Records shown START

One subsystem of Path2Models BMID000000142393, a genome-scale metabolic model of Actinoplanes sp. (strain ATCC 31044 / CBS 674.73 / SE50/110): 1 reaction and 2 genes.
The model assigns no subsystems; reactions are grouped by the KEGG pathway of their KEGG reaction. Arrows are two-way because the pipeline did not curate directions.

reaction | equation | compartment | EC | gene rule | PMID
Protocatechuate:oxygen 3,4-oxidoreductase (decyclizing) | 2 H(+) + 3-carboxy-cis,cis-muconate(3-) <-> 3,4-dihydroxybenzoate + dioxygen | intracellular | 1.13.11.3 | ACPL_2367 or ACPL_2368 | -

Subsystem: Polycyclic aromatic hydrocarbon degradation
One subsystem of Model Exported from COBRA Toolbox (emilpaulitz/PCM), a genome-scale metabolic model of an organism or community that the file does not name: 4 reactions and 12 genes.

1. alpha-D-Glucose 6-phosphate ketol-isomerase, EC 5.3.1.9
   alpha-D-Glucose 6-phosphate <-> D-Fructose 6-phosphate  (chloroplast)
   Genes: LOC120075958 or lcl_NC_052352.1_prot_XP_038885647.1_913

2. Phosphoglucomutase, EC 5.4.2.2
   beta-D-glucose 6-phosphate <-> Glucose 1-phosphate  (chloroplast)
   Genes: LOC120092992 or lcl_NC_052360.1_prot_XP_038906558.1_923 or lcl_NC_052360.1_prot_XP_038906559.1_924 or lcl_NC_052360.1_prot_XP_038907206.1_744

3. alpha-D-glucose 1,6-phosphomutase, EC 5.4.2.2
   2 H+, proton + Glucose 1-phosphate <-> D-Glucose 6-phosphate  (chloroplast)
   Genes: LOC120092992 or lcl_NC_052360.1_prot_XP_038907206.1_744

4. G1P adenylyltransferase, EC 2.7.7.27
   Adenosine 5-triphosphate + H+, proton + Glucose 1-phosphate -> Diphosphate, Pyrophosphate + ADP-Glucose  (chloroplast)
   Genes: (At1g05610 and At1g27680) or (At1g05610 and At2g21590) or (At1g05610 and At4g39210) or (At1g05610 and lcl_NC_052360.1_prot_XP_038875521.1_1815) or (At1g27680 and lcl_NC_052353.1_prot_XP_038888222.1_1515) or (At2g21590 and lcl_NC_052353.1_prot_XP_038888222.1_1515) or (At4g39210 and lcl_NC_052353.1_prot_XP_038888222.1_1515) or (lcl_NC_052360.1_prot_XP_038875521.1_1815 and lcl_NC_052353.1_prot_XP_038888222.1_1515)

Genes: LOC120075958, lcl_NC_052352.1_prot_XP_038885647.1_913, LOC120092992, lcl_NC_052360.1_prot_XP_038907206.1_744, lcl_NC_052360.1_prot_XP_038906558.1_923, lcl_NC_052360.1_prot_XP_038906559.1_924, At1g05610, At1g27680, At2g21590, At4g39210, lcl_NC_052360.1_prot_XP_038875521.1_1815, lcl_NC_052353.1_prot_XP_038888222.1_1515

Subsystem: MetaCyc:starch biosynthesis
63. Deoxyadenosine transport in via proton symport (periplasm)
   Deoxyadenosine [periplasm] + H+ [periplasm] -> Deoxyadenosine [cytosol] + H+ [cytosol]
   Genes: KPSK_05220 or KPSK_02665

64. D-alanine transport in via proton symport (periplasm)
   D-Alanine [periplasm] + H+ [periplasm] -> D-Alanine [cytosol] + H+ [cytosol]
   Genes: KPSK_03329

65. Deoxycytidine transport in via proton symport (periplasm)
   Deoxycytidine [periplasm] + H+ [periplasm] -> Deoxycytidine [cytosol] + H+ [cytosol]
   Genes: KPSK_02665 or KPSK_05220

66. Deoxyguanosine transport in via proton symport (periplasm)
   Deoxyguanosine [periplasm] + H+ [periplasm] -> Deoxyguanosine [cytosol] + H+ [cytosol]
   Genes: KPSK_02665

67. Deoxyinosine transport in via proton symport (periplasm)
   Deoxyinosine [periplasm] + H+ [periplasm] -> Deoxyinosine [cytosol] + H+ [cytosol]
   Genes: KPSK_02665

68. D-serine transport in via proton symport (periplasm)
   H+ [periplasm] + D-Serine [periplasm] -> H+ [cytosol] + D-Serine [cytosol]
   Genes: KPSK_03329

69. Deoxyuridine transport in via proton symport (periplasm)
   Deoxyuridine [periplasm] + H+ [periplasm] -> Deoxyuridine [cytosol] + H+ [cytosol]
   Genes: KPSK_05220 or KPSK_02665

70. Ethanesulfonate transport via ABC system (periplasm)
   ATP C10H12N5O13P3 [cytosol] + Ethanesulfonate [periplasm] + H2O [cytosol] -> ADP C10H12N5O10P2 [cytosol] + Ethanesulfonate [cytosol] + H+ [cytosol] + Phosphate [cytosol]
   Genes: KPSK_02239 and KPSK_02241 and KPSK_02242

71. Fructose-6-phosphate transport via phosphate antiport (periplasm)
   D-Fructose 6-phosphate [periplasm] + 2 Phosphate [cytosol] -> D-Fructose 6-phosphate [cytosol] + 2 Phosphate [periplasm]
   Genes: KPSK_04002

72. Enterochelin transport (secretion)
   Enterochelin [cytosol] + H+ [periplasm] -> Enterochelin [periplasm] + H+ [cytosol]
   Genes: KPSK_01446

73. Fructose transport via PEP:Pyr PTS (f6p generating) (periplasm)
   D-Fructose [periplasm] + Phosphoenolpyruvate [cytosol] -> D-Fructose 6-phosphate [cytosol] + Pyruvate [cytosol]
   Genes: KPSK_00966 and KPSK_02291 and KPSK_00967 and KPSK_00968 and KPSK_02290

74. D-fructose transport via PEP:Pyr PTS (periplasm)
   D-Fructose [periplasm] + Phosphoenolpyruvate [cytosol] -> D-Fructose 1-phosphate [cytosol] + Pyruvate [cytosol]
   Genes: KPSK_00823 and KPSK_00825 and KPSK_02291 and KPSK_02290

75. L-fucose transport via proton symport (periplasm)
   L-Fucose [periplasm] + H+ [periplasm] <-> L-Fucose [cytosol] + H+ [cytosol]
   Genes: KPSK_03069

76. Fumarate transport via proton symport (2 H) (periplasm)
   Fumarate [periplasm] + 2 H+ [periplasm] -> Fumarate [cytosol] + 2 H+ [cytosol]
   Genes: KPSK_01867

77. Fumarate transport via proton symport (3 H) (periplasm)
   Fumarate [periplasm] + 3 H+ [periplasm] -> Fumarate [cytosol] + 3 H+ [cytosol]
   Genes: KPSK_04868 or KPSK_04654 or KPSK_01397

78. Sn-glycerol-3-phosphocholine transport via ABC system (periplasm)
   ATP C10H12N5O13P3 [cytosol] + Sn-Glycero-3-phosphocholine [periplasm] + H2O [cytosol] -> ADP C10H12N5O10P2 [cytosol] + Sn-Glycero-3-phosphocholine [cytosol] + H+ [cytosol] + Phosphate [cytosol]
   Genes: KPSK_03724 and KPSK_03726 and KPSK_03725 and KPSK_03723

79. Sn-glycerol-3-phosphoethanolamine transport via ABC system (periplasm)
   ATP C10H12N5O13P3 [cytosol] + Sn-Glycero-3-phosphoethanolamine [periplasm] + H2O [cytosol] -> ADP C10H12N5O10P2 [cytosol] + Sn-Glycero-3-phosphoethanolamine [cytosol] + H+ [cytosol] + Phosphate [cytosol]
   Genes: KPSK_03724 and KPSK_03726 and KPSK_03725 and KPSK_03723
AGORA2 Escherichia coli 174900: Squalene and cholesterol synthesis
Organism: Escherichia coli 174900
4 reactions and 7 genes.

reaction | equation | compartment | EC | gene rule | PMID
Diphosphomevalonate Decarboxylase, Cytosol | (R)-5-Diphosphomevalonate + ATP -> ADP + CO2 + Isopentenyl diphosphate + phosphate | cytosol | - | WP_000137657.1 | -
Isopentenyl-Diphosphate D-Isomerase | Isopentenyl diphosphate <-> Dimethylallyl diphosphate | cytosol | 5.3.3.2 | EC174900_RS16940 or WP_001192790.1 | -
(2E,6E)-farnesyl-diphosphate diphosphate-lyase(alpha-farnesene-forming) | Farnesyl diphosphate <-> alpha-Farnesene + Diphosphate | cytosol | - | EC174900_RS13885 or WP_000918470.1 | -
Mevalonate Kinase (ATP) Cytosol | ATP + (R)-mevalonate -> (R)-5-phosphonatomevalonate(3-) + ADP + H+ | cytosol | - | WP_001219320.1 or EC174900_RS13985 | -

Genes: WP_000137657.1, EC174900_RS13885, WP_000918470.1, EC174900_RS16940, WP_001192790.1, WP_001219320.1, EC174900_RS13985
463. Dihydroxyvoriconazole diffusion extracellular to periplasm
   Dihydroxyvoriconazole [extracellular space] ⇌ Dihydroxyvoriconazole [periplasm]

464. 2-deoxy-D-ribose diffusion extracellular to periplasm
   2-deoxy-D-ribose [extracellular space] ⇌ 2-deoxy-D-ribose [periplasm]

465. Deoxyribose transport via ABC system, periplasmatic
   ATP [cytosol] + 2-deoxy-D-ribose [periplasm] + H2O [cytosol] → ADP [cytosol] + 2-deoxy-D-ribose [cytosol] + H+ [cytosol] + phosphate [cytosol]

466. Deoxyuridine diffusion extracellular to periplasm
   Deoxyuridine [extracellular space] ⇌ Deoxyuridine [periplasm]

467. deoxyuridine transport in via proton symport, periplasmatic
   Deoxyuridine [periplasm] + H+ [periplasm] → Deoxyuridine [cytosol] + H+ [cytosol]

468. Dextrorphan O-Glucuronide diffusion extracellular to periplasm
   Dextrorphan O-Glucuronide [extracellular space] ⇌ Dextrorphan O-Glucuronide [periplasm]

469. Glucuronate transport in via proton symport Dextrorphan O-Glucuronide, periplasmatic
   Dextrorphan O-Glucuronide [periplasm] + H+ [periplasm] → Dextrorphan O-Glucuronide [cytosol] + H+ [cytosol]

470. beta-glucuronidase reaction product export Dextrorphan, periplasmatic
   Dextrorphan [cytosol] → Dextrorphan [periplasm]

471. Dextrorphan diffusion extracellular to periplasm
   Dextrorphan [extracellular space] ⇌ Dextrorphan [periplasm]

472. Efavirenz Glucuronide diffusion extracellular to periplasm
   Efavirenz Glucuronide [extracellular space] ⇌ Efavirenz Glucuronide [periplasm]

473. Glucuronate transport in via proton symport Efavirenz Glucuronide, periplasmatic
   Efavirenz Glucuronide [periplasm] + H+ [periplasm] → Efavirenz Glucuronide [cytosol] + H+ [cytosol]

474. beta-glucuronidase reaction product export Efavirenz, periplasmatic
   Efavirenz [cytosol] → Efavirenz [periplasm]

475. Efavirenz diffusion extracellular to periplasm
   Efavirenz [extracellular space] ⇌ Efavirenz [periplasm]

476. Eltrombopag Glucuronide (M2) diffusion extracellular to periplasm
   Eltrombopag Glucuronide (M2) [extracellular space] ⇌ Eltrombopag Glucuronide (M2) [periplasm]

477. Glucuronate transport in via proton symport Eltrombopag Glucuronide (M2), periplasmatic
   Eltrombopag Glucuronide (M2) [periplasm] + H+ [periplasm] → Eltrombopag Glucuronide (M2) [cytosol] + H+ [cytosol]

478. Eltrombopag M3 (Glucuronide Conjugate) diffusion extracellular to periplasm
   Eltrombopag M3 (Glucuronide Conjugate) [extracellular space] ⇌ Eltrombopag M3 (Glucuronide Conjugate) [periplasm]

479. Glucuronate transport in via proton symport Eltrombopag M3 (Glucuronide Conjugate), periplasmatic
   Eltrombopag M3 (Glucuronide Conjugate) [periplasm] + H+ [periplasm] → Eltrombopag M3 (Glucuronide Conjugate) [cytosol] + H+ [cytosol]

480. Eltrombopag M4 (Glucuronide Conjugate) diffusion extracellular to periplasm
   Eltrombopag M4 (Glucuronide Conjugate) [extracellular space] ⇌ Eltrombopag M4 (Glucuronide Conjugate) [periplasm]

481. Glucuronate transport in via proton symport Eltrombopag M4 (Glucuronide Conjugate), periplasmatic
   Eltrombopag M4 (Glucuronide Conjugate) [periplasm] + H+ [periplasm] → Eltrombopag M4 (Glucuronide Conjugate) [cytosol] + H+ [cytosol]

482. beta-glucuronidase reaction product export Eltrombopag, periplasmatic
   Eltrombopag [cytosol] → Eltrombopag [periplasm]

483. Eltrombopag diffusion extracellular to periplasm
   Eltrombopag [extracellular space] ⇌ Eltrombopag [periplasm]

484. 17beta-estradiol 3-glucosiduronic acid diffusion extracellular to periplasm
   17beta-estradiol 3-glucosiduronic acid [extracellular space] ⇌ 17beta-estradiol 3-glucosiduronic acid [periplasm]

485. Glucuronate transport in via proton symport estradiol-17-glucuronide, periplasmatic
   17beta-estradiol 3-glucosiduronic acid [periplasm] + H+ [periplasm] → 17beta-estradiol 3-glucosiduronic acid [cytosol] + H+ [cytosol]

Records shown END

Task description: Please give back exactly the lines of this listing beginning at the line with "Genes: KPSK_04868 or" and ending with the line with "ATP C10H12N5O13P3 [cytosol] + Sn-Glycero-3-phosphoethanolamine", both included, and nothing else.

Written answer:
   Genes: KPSK_04868 or KPSK_04654 or KPSK_01397

78. Sn-glycerol-3-phosphocholine transport via ABC system (periplasm)
   ATP C10H12N5O13P3 [cytosol] + Sn-Glycero-3-phosphocholine [periplasm] + H2O [cytosol] -> ADP C10H12N5O10P2 [cytosol] + Sn-Glycero-3-phosphocholine [cytosol] + H+ [cytosol] + Phosphate [cytosol]
   Genes: KPSK_03724 and KPSK_03726 and KPSK_03725 and KPSK_03723

79. Sn-glycerol-3-phosphoethanolamine transport via ABC system (periplasm)
   ATP C10H12N5O13P3 [cytosol] + Sn-Glycero-3-phosphoethanolamine [periplasm] + H2O [cytosol] -> ADP C10H12N5O10P2 [cytosol] + Sn-Glycero-3-phosphoethanolamine [cytosol] + H+ [cytosol] + Phosphate [cytosol]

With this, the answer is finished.